Тёще неловко, но она продолжает:
– Чичас наш Тимофей там в Уругвае, ты с нём поговори.
– Да, с Тимофеям я постараюсь поговорю, и даже предложу любой проект. – Оне обои заулыбались и развязали свои узлы[340]: с нём собираются с Аляске боле десятка молодых семей. – Вот и хорошо, у вас будет своя деревня, а Тимофей будет руководитель.
Тесть заликовал:
– Да, он у нас молодес. – Мы с Андрияном переглянулись и улыбнулись.
Тёща:
– С Боливии много собираются, особенно Мурачевы.
– Ну вот, у вас будет большая деревня, а у нас что – всего места для двадцати шести семей.
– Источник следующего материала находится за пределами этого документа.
Hydrogen sulfide biosynthesis in Clostridium manihotivorum

Class: Sulfur metabolism. Proteins placed by automatic annotation (unreviewed entries).

Sub-pathway: sulfite from sulfate
Step 2 of 3: adenylyl-sulfate kinase (EC 2.7.1.25). Genes: cysC (C1I91_02160, A0A3R5TD36)
  adenosine 5'-phosphosulfate + ATP = 3'-phosphoadenylyl sulfate + ADP + H(+) [RHEA:24152]
Hydrogen sulfide biosynthesis in Gordonia humi

Class: Sulfur metabolism. Proteins placed by automatic annotation (unreviewed entries).

Sub-pathway: sulfite from sulfate
Step 1 of 3: sulfate adenylyltransferase (EC 2.7.7.4); adenylyl-sulfate kinase (EC 2.7.1.25). Genes: cysC (BKA16_001805, A0A840EY91)
  sulfate + ATP + H(+) = adenosine 5'-phosphosulfate + diphosphate [RHEA:18133]
  adenosine 5'-phosphosulfate + ATP = 3'-phosphoadenylyl sulfate + ADP + H(+) [RHEA:24152]
Hydrogen sulfide biosynthesis in Bacillus methanolicus MGA3

Class: Sulfur metabolism. Proteins placed by automatic annotation (unreviewed entries).

Sub-pathway: sulfite from sulfate
Step 1 of 3: sulfate adenylyltransferase (EC 2.7.7.4). Genes: sat (BMMGA3_02560, I3E358)
  sulfate + ATP + H(+) = adenosine 5'-phosphosulfate + diphosphate [RHEA:18133]
Step 2 of 3: adenylyl-sulfate kinase (EC 2.7.1.25). Genes: cysC (BMMGA3_02565, I3E357)
  adenosine 5'-phosphosulfate + ATP = 3'-phosphoadenylyl sulfate + ADP + H(+) [RHEA:24152]
Hydrogen sulfide biosynthesis in Methylovulum psychrotolerans

Class: Sulfur metabolism. Proteins placed by automatic annotation (unreviewed entries).

Sub-pathway: sulfite from sulfate
Step 1 of 3: sulfate adenylyltransferase (EC 2.7.7.4). Genes: cysD (AADEFJLK_00263, A0A1Z4BVF5), cysN (AADEFJLK_00265, A0A2S5CR72)
  sulfate + ATP + H(+) = adenosine 5'-phosphosulfate + diphosphate [RHEA:18133]
Step 2 of 3: adenylyl-sulfate kinase (EC 2.7.1.25). Genes: cysC (AADEFJLK_02060, A0A1Z4BXR8)
  adenosine 5'-phosphosulfate + ATP = 3'-phosphoadenylyl sulfate + ADP + H(+) [RHEA:24152]
Organism: Marinomonas balearica. Proteins placed by automatic annotation (unreviewed entries).

Sub-pathway: sulfite from sulfate
Step 1 of 3: sulfate adenylyltransferase (EC 2.7.7.4). Genes: cysD (DFP79_2691, A0A4R6M8J1), cysN (DFP79_2690, A0A4R6M9Q2)
  sulfate + ATP + H(+) = adenosine 5'-phosphosulfate + diphosphate [RHEA:18133]
Step 2 of 3: adenylyl-sulfate kinase (EC 2.7.1.25). Genes: DFP79_2829 (A0A4R6M4M4)
  adenosine 5'-phosphosulfate + ATP = 3'-phosphoadenylyl sulfate + ADP + H(+) [RHEA:24152]

Pathway: hydrogen sulfide biosynthesis (sulfur metabolism) in Marinomonas balearica.
Organism: Streptomyces griseoruber. Proteins placed by automatic annotation (unreviewed entries).

Sub-pathway: sulfite from sulfate
Step 2 of 3: adenylyl-sulfate kinase (EC 2.7.1.25). Genes: cysC (AQJ64_01710, A0A101TAN6), cysC (AQJ64_00625, A0A117RGA6)
  adenosine 5'-phosphosulfate + ATP = 3'-phosphoadenylyl sulfate + ADP + H(+) [RHEA:24152]

Pathway: hydrogen sulfide biosynthesis (sulfur metabolism) in Streptomyces griseoruber.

Ну, нам етого хватит. – Оне все повеселели, запланировали, я тогда выташшил проект дома и показал: – Вот проект дома, что хочут нам строить.
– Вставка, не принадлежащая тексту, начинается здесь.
Target: Spp1
Organism: Mus musculus (translated from human by orthology)
Identifier: D3Z4N2

Regulation collected from pathway and interaction resources:
Fam20c (Extracellular serine/threonine protein kinase FAM20C) inhibits Spp1 [HINT, IntAct, SIGNOR; PMID 22582013, 26091039, 25789606, 34433585]
Mmp3 activates Spp1 [HPRD, SIGNOR; PMID 11375993, 25545242]
Mmp7 activates Spp1 [HPRD, SIGNOR; PMID 11375993, 25545242]
Alpl (Alkaline phosphatase, tissue-nonspecific isozyme) inhibits Spp1 [SIGNOR; PMID 23427088]
Csnk2a1 (Casein kinase II subunit alpha) acts on Spp1 [HPRD, PhosphoPoint, iPTMnet; PMID 8663267]
Csnk2a2 (Casein kinase II subunit alpha') acts on Spp1 [HPRD, PhosphoPoint, iPTMnet; PMID 8663267]
Hnf1b (Hepatocyte nuclear factor 1-beta) acts on Spp1 [SPIKE; PMID 16297991]
Prkca acts on Spp1 [HPRD, PhosphoPoint, PhosphoSite, iPTMnet; PMID 8663267]
Prkg1 (cGMP-dependent protein kinase 1) acts on Spp1 [HPRD, PhosphoPoint, iPTMnet; PMID 8663267]
Signalling regulators without a cited paper, each activates Spp1: Ar, Bmp1, Csf1, Fgf1, Fgf10, Fgf11, Fgf12, Fgf13, Fgf14, Fgf15, Fgf16, Fgf17, Fgf18, Fgf2, Fgf20, Fgf21, Fgf22, Fgf23, Fgf3, Fgf4, Fgf5, Fgf6, Fgf7, Fgf8, Fgf9, Fgfr1, Fgfr2, Fgfr3, Fgfr4, Ifng, Mmp9, Nr4a2, Ret, Sdc2, Tgfb1, Tp53 [Wang]
Signalling regulators without a cited paper, each inhibits Spp1: Brms1, Calca, Hdac3 [Wang]
Runx2 (Runt-related transcription factor 2) induces transcription of Spp1 [ExTRI, GEREDB, NTNU.Curated, SIGNOR, TFactS; PMID 11331591, 14506237, 16195230, 16670084, 18410224, 19259985, 19649655, 19903460, 19915614, 20713445, 21455926, 23644099, 9794229]
Jun (Transcription factor Jun) induces transcription of Spp1 [ExTRI, NTNU.Curated, RegNetwork, TFactS, TRED, DoRothEA confidence A; PMID 14990565, 15557322, 15790955, 16491116, 17360982, 19880446, 20339243, 21467818]
Vdr (Vitamin D3 receptor) induces transcription of Spp1 [ExTRI, GEREDB, NTNU.Curated, TFactS; PMID 16195230, 20227497, 20713445, 23644099, 7705332, 7981122, 8119880]
Smad1 (SMAD family member 1) induces transcription of Spp1 [ExTRI, GEREDB, GOA, RegNetwork, TFactS, TRED, DoRothEA confidence A; PMID 10625647, 14672939, 19664780, 20965237, 21276840, 21467818]
Creb1 (Cyclic AMP-responsive element-binding protein 1) induces transcription of Spp1 [ExTRI, NTNU.Curated, TFactS, DoRothEA confidence D; PMID 17413042, 20587945, 20965237, 21276840, 21467818]
Esr1 (Estrogen receptor) induces transcription of Spp1 [ExTRI, NTNU.Curated; PMID 10428965, 11522780, 12761896, 18234909, 9869301]
Dlx5 (Homeobox protein DLX-5) induces transcription of Spp1 [SIGNOR, TFactS; PMID 17335796, 20587945, 20965237, 21276840]
Esrra (Steroid hormone receptor ERR1) induces transcription of Spp1 [ExTRI, GEREDB, GOA, NTNU.Curated; PMID 10428965, 18234909, 19462000, 23680656]
Fos (Protein c-Fos) induces transcription of Spp1 [ExTRI, NTNU.Curated, PAZAR, DoRothEA confidence D; PMID 15790955, 16491116, 17360982, 17413042]
Usf1 (Upstream stimulatory factor 1) induces transcription of Spp1 [ExTRI, GEREDB, NTNU.Curated; PMID 10413606, 12200434, 15557322, 18307922]
Ets1 (Protein C-ets-1) induces transcription of Spp1 [ExTRI, NTNU.Curated, RegNetwork, TFactS, TRED, DoRothEA confidence D; PMID 16670084, 8635216, 9794229]
Sp1 induces transcription of Spp1 [ExTRI, RegNetwork, TRED, TRRUST, DoRothEA confidence A; PMID 11126367, 17689681, 24240095]
Ctnnb1 (Catenin beta-1) induces transcription of Spp1 [Pavlidis2021, TFactS; PMID 19213727, 21772333]
Egr1 (Early growth response protein 1) induces transcription of Spp1 [ExTRI, KEGG, NTNU.Curated, PAZAR, DoRothEA confidence A; PMID 19557503, 20417179]
Ep300 (Histone acetyltransferase p300) induces transcription of Spp1 [TFactS; PMID 20339243, 21467818]
Erg (Transcriptional regulator ERG) induces transcription of Spp1 [ExTRI, NTNU.Curated, SIGNOR, TRRUST, DoRothEA confidence D; PMID 21669963, 23093599]
Ets2 (Protein C-ets-2) induces transcription of Spp1 [ExTRI, NTNU.Curated, RegNetwork, SIGNOR, TRED, DoRothEA confidence D; PMID 10854070, 11175361]
Gli1 (Transcription activator GLI1) induces transcription of Spp1 [Pavlidis2021, TFactS, DoRothEA confidence D; PMID 11719506, 19556240]
Hdac1 (Histone deacetylase 1) represses transcription of Spp1 [TRRUST; PMID 20609221, 22422937]
Hoxa9 (Homeobox protein Hox-A9) represses transcription of Spp1 [ExTRI, NTNU.Curated, TFactS; PMID 11042172, 21294585]
Htatip2 (Protein HTATIP2) represses transcription of Spp1 [ExTRI, TRRUST; PMID 18537194, 19349353]
Lef1 (Lymphoid enhancer-binding factor 1) induces transcription of Spp1 [ExTRI, GEREDB, NTNU.Curated, RegNetwork, TRED, DoRothEA confidence D; PMID 14990565, 19901966]
Myb induces transcription of Spp1 [ExTRI, HTRI, HTRIdb, DoRothEA confidence D; PMID 18459127, 21190594]
Pou2f1 induces transcription of Spp1 [ExTRI, GEREDB, NTNU.Curated, RegNetwork, TRED, TRRUST, DoRothEA confidence A; PMID 11126367, 12650610]
Pou5f1 (POU domain, class 5, transcription factor 1) induces transcription of Spp1 [ExTRI, GEREDB, NTNU.Curated, TFactS, TRRUST, DoRothEA confidence D; PMID 11891324, 9649510]
Smad3 (SMAD family member 3) induces transcription of Spp1 [ExTRI, NTNU.Curated, TFactS; PMID 11042172, 21294585]
Smad4 (SMAD family member 4) induces transcription of Spp1 [ExTRI, NTNU.Curated, TFactS; PMID 11042172, 21294585]
Tfcp2 (Alpha-globin transcription factor CP2) induces transcription of Spp1 [GEREDB, TRRUST, DoRothEA confidence D; PMID 20404171, 21703197]
Cebpa (CCAAT/enhancer-binding protein alpha) induces transcription of Spp1 [DoRothEA-A, ExTRI, GEREDB, HTRI, HTRIdb, NTNU.Curated, PAZAR, TRRUST, DoRothEA confidence A; PMID 14712233]
Etv4 induces transcription of Spp1 [ExTRI, NTNU.Curated, RegNetwork, TRED, DoRothEA confidence D; PMID 14990565]
Foxd3 induces transcription of Spp1 [ExTRI, NTNU.Curated, TRRUST, DoRothEA confidence D; PMID 11891324]
Ing4 (Inhibitor of growth protein 4) represses transcription of Spp1 [TRRUST; PMID 17848618]
Notch1 (Neurogenic locus notch homolog protein 1) represses transcription of Spp1 [GOA; PMID 19695258]
Nr3c1 (Glucocorticoid receptor) induces transcription of Spp1 [TRRUST, DoRothEA confidence D; PMID 11126367]
Ppara (Peroxisome proliferator-activated receptor alpha) represses transcription of Spp1 [ExTRI, GEREDB, NTNU.Curated; PMID 17360982]
Rbpj (Recombining binding protein suppressor of hairless) induces transcription of Spp1 [TFactS; PMID 16195230]
Runx3 represses transcription of Spp1 [ExTRI, NTNU.Curated; PMID 23774402]
Smad2 (SMAD family member 2) induces transcription of Spp1 [TFactS; PMID 11042172]
Sox2 represses transcription of Spp1 [GEREDB, TFactS; PMID 9649510]
Sox9 (Transcription factor SOX-9) represses transcription of Spp1 [ExTRI, NTNU.Curated; PMID 22046352]
Tbx3 (T-box transcription factor TBX3) represses transcription of Spp1 [ExTRI, NTNU.Curated; PMID 21455926]
Tcf7l2 induces transcription of Spp1 [Pavlidis2021; PMID 21772333]
Binding partners, no direction known: Abcf3 [HPRD, SPIKE; PMID 16169070, 16713569]; Ctnnbl1 [HPRD, SPIKE; PMID 16189514, 16713569]; Igfbp5 [HPRD, SPIKE; PMID 10698186, 16713569]; Pdlim7 [HPRD, SPIKE; PMID 16189514, 16713569]; Sgta [HINT, HPRD, IntAct, Lit-BM-17, SPIKE; PMID 22779921, 25910212, 16189514, 21988832, 25416956, 16713569]; Ubqln4 [HINT, HPRD, Lit-BM-17, SPIKE; PMID 11162551, 16713569]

Оне все посмотрели и ахнули:
– Вот ето да! Дом так дом!
– Слушайте, не радуйтесь, ето вам горя.
Все насторожились:
– Почему?
– А вы рази не видите, что местноя население завидует, да ишо как завидует? Оне увидели наши трактора, и все заговорили: «Приехали не приехали, а уже им выдали таку́ технику, а мы живём всю жизнь здесь, и нам ничего нету». Ну вот, теперь слушайте. Система России мне теперь стала мале́нькя понятна – нам не разрешат жить изолированным. Вот пример: вот деревня Кошлаково, а вот Никольско, а посередь поставь таки́ хоромы – как, по-вашему, ето будет выглядеть?
Все замолчали, тесть сказал:
– Да, некрасиво.
– Ну вот, смотрите сами, а мне такой дом не надо. Я вам советую нарисовать свой дом, каждый по своёму вкусу.
Тесть:
– Да, ты прав, ето боле подходит.
Алёшка и Надькя тоже захотели дом.
– Стоп-стоп, а где у вас семьи?
Тёща заступилась за Алёшку:
– Да его женить, да и всё.
– Дак так закон переступить – да и всё. Нас дак развести, а его женить? Нет, субчики, я чичас поеду, всё разузнаю, что у них получилось[341].
Тесть вмешался:
– Да, Данила, поговори с ней.
– Конечно, поговорю, и поубеждаю даже.
– Да, Данила, мы на тебя надеемся.
На днях звонила Елена[342] с Боливии, просит помогчи переехать в Россию, я послал им тысяча долларов на оформление документов и сказал: «Я скоро к вам приеду и вас заберу, будьте готовы».
Сегодня она звонит:
– Тятя, всё готово, когда приедешь?
– Через десять дней ждите.
Тесть уже вечером разошлись, Андриян остался.
– Ну что, Андриян?
– Да оне ничто не думают.
– Да, ты прав.
– Их Тимофейкя всех женит.
– Да пушай женит, сами етого хотят. Видал, каки́ алчны на таки́ дома?
– Оне ничего не думают, ведь всё же ето долг, ты за них будешь расшитываться.